**Task requirements:**
Out of the records below, copy all lines in which the word "that" occurs.

-- Opening Marker --

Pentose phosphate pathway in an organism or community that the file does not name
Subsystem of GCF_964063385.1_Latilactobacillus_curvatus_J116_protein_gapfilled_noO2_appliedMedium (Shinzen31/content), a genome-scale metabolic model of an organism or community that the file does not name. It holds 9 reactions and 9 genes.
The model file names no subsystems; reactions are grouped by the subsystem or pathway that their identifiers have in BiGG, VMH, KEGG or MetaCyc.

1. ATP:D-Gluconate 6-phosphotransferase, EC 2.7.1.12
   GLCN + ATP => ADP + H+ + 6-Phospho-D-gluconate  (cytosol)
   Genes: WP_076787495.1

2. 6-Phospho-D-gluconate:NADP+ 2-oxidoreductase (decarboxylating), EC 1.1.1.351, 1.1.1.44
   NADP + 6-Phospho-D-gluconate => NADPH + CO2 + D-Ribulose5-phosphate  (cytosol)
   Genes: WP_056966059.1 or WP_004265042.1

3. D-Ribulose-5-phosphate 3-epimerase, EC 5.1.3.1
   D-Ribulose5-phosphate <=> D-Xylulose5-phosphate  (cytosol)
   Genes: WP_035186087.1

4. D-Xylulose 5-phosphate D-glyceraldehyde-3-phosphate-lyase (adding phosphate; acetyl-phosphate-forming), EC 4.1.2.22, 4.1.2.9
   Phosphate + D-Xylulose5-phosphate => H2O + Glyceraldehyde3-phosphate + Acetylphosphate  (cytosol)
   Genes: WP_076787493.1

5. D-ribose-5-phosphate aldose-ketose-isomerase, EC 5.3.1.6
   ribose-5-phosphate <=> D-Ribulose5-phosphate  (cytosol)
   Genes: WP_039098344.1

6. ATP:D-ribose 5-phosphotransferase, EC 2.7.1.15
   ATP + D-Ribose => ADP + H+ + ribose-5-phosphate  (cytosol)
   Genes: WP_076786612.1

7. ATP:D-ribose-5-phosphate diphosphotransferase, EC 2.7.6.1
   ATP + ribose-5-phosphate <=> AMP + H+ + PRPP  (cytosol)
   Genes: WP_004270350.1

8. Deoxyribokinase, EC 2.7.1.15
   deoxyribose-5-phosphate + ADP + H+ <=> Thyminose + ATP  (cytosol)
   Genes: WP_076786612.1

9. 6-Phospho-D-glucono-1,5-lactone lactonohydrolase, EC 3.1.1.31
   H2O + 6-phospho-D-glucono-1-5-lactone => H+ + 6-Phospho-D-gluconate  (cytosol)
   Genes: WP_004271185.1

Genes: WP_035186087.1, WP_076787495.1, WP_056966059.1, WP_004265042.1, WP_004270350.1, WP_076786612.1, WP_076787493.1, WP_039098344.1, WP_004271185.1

-- Closing Marker --

**Task response:**
Pentose phosphate pathway in an organism or community that the file does not name
Subsystem of GCF_964063385.1_Latilactobacillus_curvatus_J116_protein_gapfilled_noO2_appliedMedium (Shinzen31/content), a genome-scale metabolic model of an organism or community that the file does not name. It holds 9 reactions and 9 genes.
The model file names no subsystems; reactions are grouped by the subsystem or pathway that their identifiers have in BiGG, VMH, KEGG or MetaCyc.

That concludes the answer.